Эрни пешком возвращалась с работы домой уютным осенним днём, вернее, непоздним вечером. Было ещё светло. Уют в городе… Раньше он почти всегда ассоциировался у Эрни с недешёвой пряной грустью старого мира, знакомого ей по детству и по тем интуитивным образам прошлого, которые она унаследовала вместе с жизнью или собрала из осколков, из последних ещё не осевших пылинок. Пышные женские причёски, кружева на манжетах и воротниках-стойках… сладостно-печальный вальс Шуберта (Эрни любила слушать его в мамином исполнении)… пахнущие кофе и штруделем кривые коридоры чистеньких гостиниц и респектабельных доходных домов, глазурь элегантно закруглённых изразцовых печей… тяжёлые ламбрекены на окнах, за которыми шелестят платаны… эркеры, где в сумерках загораются декадентски изломанные витражные розы на длинных изогнутых стеблях…
Берлин, конечно же, отчасти сохранил дорогостоящее тепло ушедшей эпохи, но позволить его себе могли обитатели вилл в Груневальде и роскошных квартир в Шарлоттенбурге.
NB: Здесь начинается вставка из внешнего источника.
Gene list: arap3
Organism: Homo sapiens
Source: Harmonizome dataset GeneRIF Biological Term Annotations
Set type: biological term
Association: gene-biological term associations from literature-supported statements describing functions of genes
Measurement: association by literature curation
ArfGAP with RhoGAP domain, ankyrin repeat and PH domain 3. This gene encodes a phosphoinositide binding protein containing ARF-GAP, RHO-GAP, RAS-associating, and pleckstrin homology domains. The ARF-GAP and RHO-GAP domains cooperate in mediating rearrangements in the cell cytoskeleton and cell shape. It is a specific PtdIns(3,4,5)P3/PtdIns(3,4)P2-stimulated Arf6-GAP protein. An alternatively spliced transcript has been found for this gene, but its biological validity has not been determined. [provided by RefSeq, Sep 2008] (NCBI Entrez Gene Database, 64411)

Genes (5):
ANKS1A, ARAP3, INPPL1, ITGB2, VAV2
Level 2: binding at a promoter supported by high-throughput data (730):
hsa-mir-6743, hsa-mir-6866, hsa-mir-607, hsa-mir-4750, hsa-mir-1537, hsa-mir-6846, hsa-mir-6770-3, hsa-mir-502, hsa-mir-16-2, hsa-mir-4744, hsa-mir-1180, hsa-mir-3165, hsa-mir-6513, hsa-mir-6728, hsa-mir-6742, hsa-mir-4769, hsa-mir-1293, hsa-mir-4263, hsa-mir-5187, hsa-mir-548aw, hsa-mir-6745, hsa-mir-6884, hsa-mir-548al, hsa-mir-3155a, hsa-mir-140,
hsa-mir-6783, hsa-mir-580, hsa-mir-301b, hsa-mir-1285-1, hsa-mir-6785, hsa-mir-1227, hsa-mir-6721, hsa-mir-4482, hsa-mir-1469, hsa-mir-661, hsa-mir-4681, hsa-mir-6125, hsa-mir-4706, hsa-mir-6780a, hsa-mir-1291, hsa-mir-6766, hsa-mir-6803, hsa-mir-4761, hsa-mir-5585, hsa-mir-1238, hsa-mir-6509, hsa-mir-3909, hsa-mir-4648, hsa-mir-1302-4, hsa-mir-548am,
hsa-mir-1273c, hsa-mir-3610, hsa-mir-6756, hsa-mir-4292, hsa-mir-4315-2, hsa-mir-6758, hsa-mir-500a, hsa-mir-576, hsa-mir-6820, hsa-mir-22, hsa-mir-711, hsa-mir-4467, hsa-mir-6894, hsa-mir-3116-1, hsa-mir-4296, hsa-mir-4480, hsa-mir-6786, hsa-mir-642a, hsa-mir-339, hsa-mir-8057, hsa-mir-581, hsa-mir-4635, hsa-mir-6749, hsa-mir-6852, hsa-mir-6854,
hsa-mir-1343, hsa-mir-6719, hsa-mir-6847, hsa-mir-588, hsa-mir-32, hsa-mir-644a, hsa-mir-1204, hsa-mir-4779, hsa-mir-4511, hsa-mir-106b, hsa-mir-562, hsa-let-7g, hsa-mir-3162, hsa-mir-4422, hsa-mir-3657, hsa-mir-1292, hsa-mir-1254-1, hsa-mir-320a, hsa-mir-616, hsa-mir-96, hsa-mir-30b, hsa-mir-4440, hsa-mir-3615, hsa-mir-941-5, hsa-mir-5581,
hsa-mir-7114, hsa-mir-6837, hsa-mir-623, hsa-mir-6133, hsa-mir-3120, hsa-mir-3179-4, hsa-mir-6775, hsa-mir-221, hsa-mir-1825, hsa-mir-5688, hsa-mir-8064, hsa-mir-671, hsa-mir-6767, hsa-mir-3163, hsa-mir-1255a, hsa-mir-3064, hsa-mir-4707, hsa-let-7f-2, hsa-mir-548f-3, hsa-mir-24-1, hsa-mir-4797, hsa-mir-3121, hsa-mir-5192, hsa-mir-4742, hsa-mir-320b-2,
hsa-mir-624, hsa-mir-3192, hsa-mir-6874, hsa-mir-361, hsa-mir-191, hsa-mir-4743, hsa-mir-6735, hsa-mir-3680-2, hsa-mir-548ar, hsa-mir-4444-1, hsa-mir-6797, hsa-mir-1914, hsa-mir-548aa-2, hsa-mir-4731, hsa-mir-6075, hsa-mir-4258, hsa-mir-6876, hsa-mir-3161, hsa-let-7f-1, hsa-mir-6878, hsa-mir-4709, hsa-mir-4452, hsa-mir-6716, hsa-mir-6506, hsa-mir-6768,
hsa-mir-93, hsa-mir-3939, hsa-mir-4312, hsa-mir-4640, hsa-mir-5690, hsa-mir-4458, hsa-mir-6822, hsa-mir-4504, hsa-mir-664b, hsa-mir-6778, hsa-mir-181a-1, hsa-mir-6840, hsa-mir-3679, hsa-mir-4748, hsa-mir-4738, hsa-mir-99b, hsa-mir-3690-1, hsa-mir-6772, hsa-mir-30c-2, hsa-mir-7108, hsa-mir-638, hsa-mir-1287, hsa-mir-6081, hsa-mir-2116, hsa-mir-6801,
hsa-mir-5090, hsa-mir-4653, hsa-mir-6734, hsa-mir-4534, hsa-mir-3652, hsa-mir-4473, hsa-mir-18a, hsa-mir-4257, hsa-mir-17, hsa-mir-4434, hsa-mir-4784, hsa-mir-647, hsa-mir-324, hsa-mir-548c, hsa-mir-6770-1, hsa-mir-591, hsa-mir-1281, hsa-mir-151a, hsa-mir-3153, hsa-let-7e, hsa-mir-4306, hsa-mir-601, hsa-mir-542, hsa-mir-637, hsa-mir-548u,
hsa-mir-3138, hsa-mir-1237, hsa-mir-6806, hsa-let-7i, hsa-mir-1294, hsa-mir-548a-3, hsa-mir-423, hsa-mir-6747, hsa-mir-8072, hsa-mir-4642, hsa-mir-3189, hsa-mir-548l, hsa-mir-6888, hsa-mir-193b, hsa-mir-620, hsa-mir-6515, hsa-mir-6813, hsa-mir-3618, hsa-mir-6729, hsa-mir-2277, hsa-mir-378a, hsa-mir-4782, hsa-mir-450a-1, hsa-mir-6818, hsa-mir-103a-2,
hsa-mir-181a-2, hsa-mir-5583-2, hsa-mir-148b, hsa-mir-1304, hsa-mir-3122, hsa-mir-3174, hsa-mir-3160-1, hsa-mir-193a, hsa-mir-6819, hsa-mir-548d-1, hsa-mir-6849, hsa-mir-4730, hsa-mir-7705, hsa-mir-1256, hsa-mir-6834, hsa-mir-5706, hsa-mir-3609, hsa-mir-6886, hsa-mir-621, hsa-mir-1226, hsa-mir-4672, hsa-mir-6804, hsa-mir-558, hsa-mir-4646, hsa-mir-6825,
hsa-mir-600, hsa-mir-4479, hsa-mir-6740, hsa-mir-6779, hsa-mir-1178, hsa-mir-222, hsa-mir-548k, hsa-mir-555, hsa-mir-6843, hsa-mir-660, hsa-mir-6750, hsa-mir-548j, hsa-mir-452, hsa-mir-4676, hsa-mir-6831, hsa-mir-4751, hsa-mir-554, hsa-mir-1288, hsa-mir-6514, hsa-mir-611, hsa-mir-3917, hsa-mir-3666, hsa-let-7a-1, hsa-mir-6893, hsa-mir-4695,
hsa-mir-6817, hsa-mir-6753, hsa-mir-1273d, hsa-mir-3146, hsa-mir-6748, hsa-mir-3164, hsa-mir-1233-1, hsa-mir-3176, hsa-mir-6859-3, hsa-mir-3941, hsa-mir-3620, hsa-mir-6865, hsa-mir-3175, hsa-mir-4722, hsa-mir-25, hsa-mir-95, hsa-mir-648, hsa-mir-6799, hsa-mir-4724, hsa-mir-6836, hsa-mir-5009, hsa-mir-7703, hsa-mir-33a, hsa-mir-4499, hsa-mir-3607,
hsa-mir-553, hsa-mir-3942, hsa-mir-3680-1, hsa-mir-6737, hsa-mir-3133, hsa-mir-29c, hsa-mir-5089, hsa-mir-939, hsa-mir-2276, hsa-mir-6830, hsa-mir-1268b, hsa-mir-3654, hsa-mir-6832, hsa-mir-362, hsa-mir-609, hsa-mir-658, hsa-mir-614, hsa-mir-550a-1, hsa-mir-6754, hsa-mir-5687, hsa-mir-6859-1, hsa-mir-6727, hsa-mir-6516, hsa-mir-548e, hsa-mir-5588,
hsa-mir-3662, hsa-mir-27b, hsa-mir-3691, hsa-mir-6850, hsa-mir-7976, hsa-mir-6739, hsa-mir-4657, hsa-mir-6790, hsa-mir-3136, hsa-mir-3671, hsa-mir-107, hsa-mir-5194, hsa-mir-1306, hsa-mir-6853, hsa-mir-6512, hsa-mir-3658, hsa-mir-6867, hsa-mir-1539, hsa-mir-183, hsa-mir-365a, hsa-mir-941-2, hsa-mir-340, hsa-mir-593, hsa-mir-7-1, hsa-mir-6868,
hsa-mir-4665, hsa-mir-1262, hsa-mir-4474, hsa-mir-3181, hsa-mir-3940, hsa-mir-484, hsa-mir-1284, hsa-mir-503, hsa-mir-876, hsa-mir-941-1, hsa-mir-5094, hsa-mir-4470, hsa-mir-6848, hsa-mir-3978, hsa-mir-4786, hsa-mir-1278, hsa-mir-4525, hsa-mir-4765, hsa-mir-4315-1, hsa-mir-586, hsa-mir-566, hsa-mir-491, hsa-mir-3139, hsa-mir-23b, hsa-mir-933,
hsa-mir-6885, hsa-mir-567, hsa-mir-3137, hsa-mir-4749, hsa-mir-4647, hsa-mir-501, hsa-mir-4489, hsa-mir-4498, hsa-mir-30c-1, hsa-mir-3193, hsa-mir-7157, hsa-mir-4690, hsa-mir-500b, hsa-mir-3692, hsa-mir-1296, hsa-mir-5096, hsa-mir-3656, hsa-mir-579, hsa-mir-3926-1, hsa-mir-877, hsa-mir-378j, hsa-mir-4796, hsa-mir-6844, hsa-mir-6762, hsa-mir-4755,
hsa-mir-15b, hsa-mir-873, hsa-mir-634, hsa-mir-574, hsa-mir-6805, hsa-mir-548at, hsa-mir-6511b-2, hsa-mir-943, hsa-mir-6789, hsa-mir-450b, hsa-mir-6816, hsa-mir-1289-1, hsa-mir-3191, hsa-mir-4762, hsa-mir-6769b, hsa-mir-92b, hsa-mir-4664, hsa-mir-556, hsa-mir-181b-1, hsa-mir-4781, hsa-mir-6741, hsa-mir-6814, hsa-mir-224, hsa-mir-4639, hsa-mir-449a,
hsa-mir-3179-1, hsa-mir-7110, hsa-mir-196a-2, hsa-mir-6796, hsa-mir-6764, hsa-mir-92a-1, hsa-mir-6869, hsa-mir-7161, hsa-mir-3655, hsa-mir-4517, hsa-mir-3199-2, hsa-mir-6882, hsa-mir-6733, hsa-mir-4777, hsa-mir-125a, hsa-mir-6773, hsa-mir-4729, hsa-mir-6800, hsa-mir-499a, hsa-mir-1255b-2, hsa-mir-6771, hsa-mir-6802, hsa-mir-548o-2, hsa-mir-4666a, hsa-mir-101-1,
hsa-mir-450a-2, hsa-mir-3130-2, hsa-mir-4469, hsa-mir-6791, hsa-mir-4655, hsa-mir-3677, hsa-mir-6862-2, hsa-mir-628, hsa-mir-4741, hsa-mir-4721, hsa-mir-4659a, hsa-mir-6124, hsa-mir-760, hsa-mir-4523, hsa-mir-7856, hsa-mir-2909, hsa-mir-3653, hsa-mir-3177, hsa-mir-1301, hsa-mir-6798, hsa-mir-4677, hsa-mir-6781, hsa-mir-548s, hsa-mir-8077, hsa-mir-3936,
hsa-mir-5088, hsa-mir-5095, hsa-mir-4519, hsa-mir-8073, hsa-mir-103a-1, hsa-mir-4775, hsa-mir-6835, hsa-mir-4308, hsa-mir-1276, hsa-mir-4435-1, hsa-mir-937, hsa-mir-188, hsa-mir-6810, hsa-mir-582, hsa-mir-659, hsa-mir-4771-2, hsa-mir-186, hsa-mir-4449, hsa-mir-4644, hsa-mir-4654, hsa-mir-6892, hsa-mir-6861, hsa-mir-4728, hsa-mir-138-1, hsa-mir-629,
hsa-mir-4691, hsa-mir-3150a, hsa-mir-6824, hsa-mir-766, hsa-mir-6732, hsa-mir-1277, hsa-mir-425, hsa-mir-559, hsa-mir-941-3, hsa-mir-5091, hsa-mir-5003, hsa-mir-643, hsa-mir-6875, hsa-mir-4685, hsa-mir-1302-11, hsa-mir-4727, hsa-mir-6084, hsa-mir-4680, hsa-mir-6864, hsa-mir-3912, hsa-mir-6870, hsa-mir-941-4, hsa-mir-6838, hsa-mir-5587, hsa-mir-6070,
hsa-mir-4688, hsa-mir-6776, hsa-mir-6858, hsa-mir-5697, hsa-mir-181b-2, hsa-mir-4427, hsa-mir-940, hsa-mir-4515, hsa-mir-449b, hsa-mir-2467, hsa-mir-3115, hsa-mir-5787, hsa-mir-378d-2, hsa-mir-627, hsa-mir-128-1, hsa-mir-548t, hsa-mir-4326, hsa-mir-3173, hsa-mir-942, hsa-mir-5584, hsa-mir-8063, hsa-mir-4441, hsa-mir-6511b-1, hsa-mir-3605, hsa-mir-6889,
hsa-mir-632, hsa-mir-626, hsa-mir-1244-1, hsa-mir-6759, hsa-mir-365b, hsa-mir-7106, hsa-mir-6839, hsa-let-7d, hsa-mir-4641, hsa-mir-424, hsa-mir-769, hsa-mir-3202-1, hsa-mir-4457, hsa-mir-6826, hsa-mir-1908, hsa-mir-130b, hsa-mir-4260, hsa-mir-744, hsa-mir-625, hsa-mir-3128, hsa-mir-4512, hsa-mir-3135a, hsa-mir-3944, hsa-mir-619, hsa-mir-6752,
hsa-mir-4725, hsa-mir-4435-2, hsa-mir-5695, hsa-mir-7107, hsa-mir-550a-2, hsa-mir-4651, hsa-mir-4459, hsa-mir-4687, hsa-mir-3140, hsa-mir-1181, hsa-mir-4658, hsa-mir-6890, hsa-mir-4438, hsa-mir-4500, hsa-mir-4747, hsa-mir-6807, hsa-mir-922, hsa-mir-320e, hsa-mir-3611, hsa-mir-550a-3, hsa-mir-590, hsa-mir-6769a, hsa-mir-2278, hsa-mir-641, hsa-mir-7974,
hsa-mir-6508, hsa-mir-5582, hsa-mir-6873, hsa-mir-6857, hsa-mir-1307, hsa-mir-5000, hsa-mir-1273f, hsa-mir-4720, hsa-mir-185, hsa-mir-6895, hsa-mir-8055, hsa-mir-2110, hsa-mir-1915, hsa-mir-29b-2, hsa-mir-6855, hsa-mir-7113, hsa-mir-613, hsa-mir-1183, hsa-mir-4424, hsa-mir-7109, hsa-mir-7641-2, hsa-mir-4667, hsa-mir-4768, hsa-mir-6823, hsa-mir-4453,
hsa-mir-139, hsa-mir-19a, hsa-mir-762, hsa-mir-326, hsa-mir-6784, hsa-mir-505, hsa-mir-548n, hsa-mir-4668, hsa-mir-449c, hsa-mir-1233-2, hsa-mir-6079, hsa-mir-4701, hsa-mir-4745, hsa-mir-640, hsa-mir-6851, hsa-mir-6856, hsa-mir-31, hsa-mir-4633, hsa-mir-5010, hsa-mir-664a, hsa-mir-3916, hsa-mir-6501, hsa-mir-761, hsa-mir-301a, hsa-mir-4723,
hsa-mir-612, hsa-mir-652, hsa-mir-8086, hsa-mir-454, hsa-mir-8082, hsa-mir-4295, hsa-mir-589, hsa-mir-636, hsa-mir-3973, hsa-mir-6738, hsa-mir-7150, hsa-mir-7706, hsa-mir-1303, hsa-mir-3684, hsa-mir-19b-1, hsa-mir-1236, hsa-mir-630, hsa-mir-101-2, hsa-mir-597, hsa-mir-6793, hsa-mir-6511a-1, hsa-mir-3651, hsa-mir-5047, hsa-mir-3614, hsa-mir-4448,
hsa-mir-3157, hsa-mir-924, hsa-mir-30e, hsa-mir-8066, hsa-mir-5006, hsa-mir-6751, hsa-mir-7851, hsa-mir-6780b, hsa-mir-28, hsa-mir-6879, hsa-mir-1273g, hsa-mir-4799, hsa-mir-20a, hsa-mir-4700, hsa-mir-6883, hsa-mir-6755, hsa-mir-4663, hsa-mir-3158-1, hsa-mir-1248, hsa-mir-135b, hsa-mir-1290, hsa-mir-4753, hsa-mir-4496, hsa-mir-6862-1, hsa-mir-6827,
hsa-mir-6877, hsa-mir-1243, hsa-mir-98, hsa-mir-30a, hsa-mir-182, hsa-mir-6505, hsa-mir-1322, hsa-mir-6845, hsa-mir-544b, hsa-mir-6833, hsa-mir-5001, hsa-mir-30d, hsa-mir-1228, hsa-mir-6829, hsa-mir-3198-2, hsa-mir-583, hsa-mir-7111, hsa-mir-4733, hsa-mir-6132, hsa-mir-532, hsa-mir-6871, hsa-mir-3127, hsa-mir-4785, hsa-mir-548ac, hsa-mir-548as,
hsa-mir-4804, hsa-mir-4766, hsa-mir-6812, hsa-mir-765, hsa-mir-6736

Ну а Эрни прошла по Фридрихштрассе (пульсирующей артерии торговой, транспортной и сексуальной жизни) до Халльских ворот (точнее, до двух симметричных домов с аркадами, выстроенных на их месте полвека назад), нырнула в тень эстакады, тянущейся от надземной станции метро, пересекла Ландвер-канал по мосту и свернула на восток. Кофе, который здесь пили, состоял из кофе не больше чем на треть, и его аромат заглушался чадом от картофельных оладий, жаренных на плохом масле, а Шуберт доносился из окон гораздо реже, чем стук швейных машинок или ширканье мокрым бельём по стиральной доске. Ещё менее приятные запахи и более агрессивные звуки тоже были в порядке вещей. На многих домах рыжели подвыцветшие плакаты: «Чтоб не вкалывать напрасно, голоса отдайте красным!» — или: «Долой § 218! Голосуй за права трудящихся женщин!»
На одном из перекрёстков пальцы Эрни лизнула бездомная собака — небольшая, рыжая, похожая на лисичку. Она предпочитала переходить дорогу в компании людей, которые казались ей дружелюбны-ми. (Дай бог, если звериное чутьё на человеческую агрессию никогда не ошибалось.) Однажды зимой, на этом же самом светофоре, она деликатно прихватила Эрни зубами за перчатки, которые та держала в руке, и они на пару минут превратились в импровизированный поводок. Слегка обслюнявленный. Жалко псину. Собака — пожалуй, единственное животное, которое, когда живёт на воле, страдает не только от голода, холода и других напастей, но и просто от недостатка общения с человеком. Несколько раз Эрни видела лохматых псов рядом с людьми, разговаривающими на улице или в парке. Думала, что кто-то из них хозяин собаки, а потом понимала, что нет: пёс просто присел послушать человеческий голос.
Эрни почти на месте. Лица детей, играющих на тротуаре в «Ад и рай», уже знакомы ей. Как и физиономия предприимчивого шестилетнего соседа, продающего самокрутки с табаком из подобранных окурков. А вот, кстати, одна из многочисленных сестёр юного коммерсанта: зашла в подворотню и, задрав платьице, пытается завязать верх чулка на узел (видимо, резинка лопнула). Тут же пыхтит, улыбчиво свесив язык, собака старьёвщика: он выпряг её из своей тележки, чтобы животина немного отдохнула. Эту тоже жалко, но у неё, по крайней мере, есть хозяин, и потому она как будто довольна жизнью.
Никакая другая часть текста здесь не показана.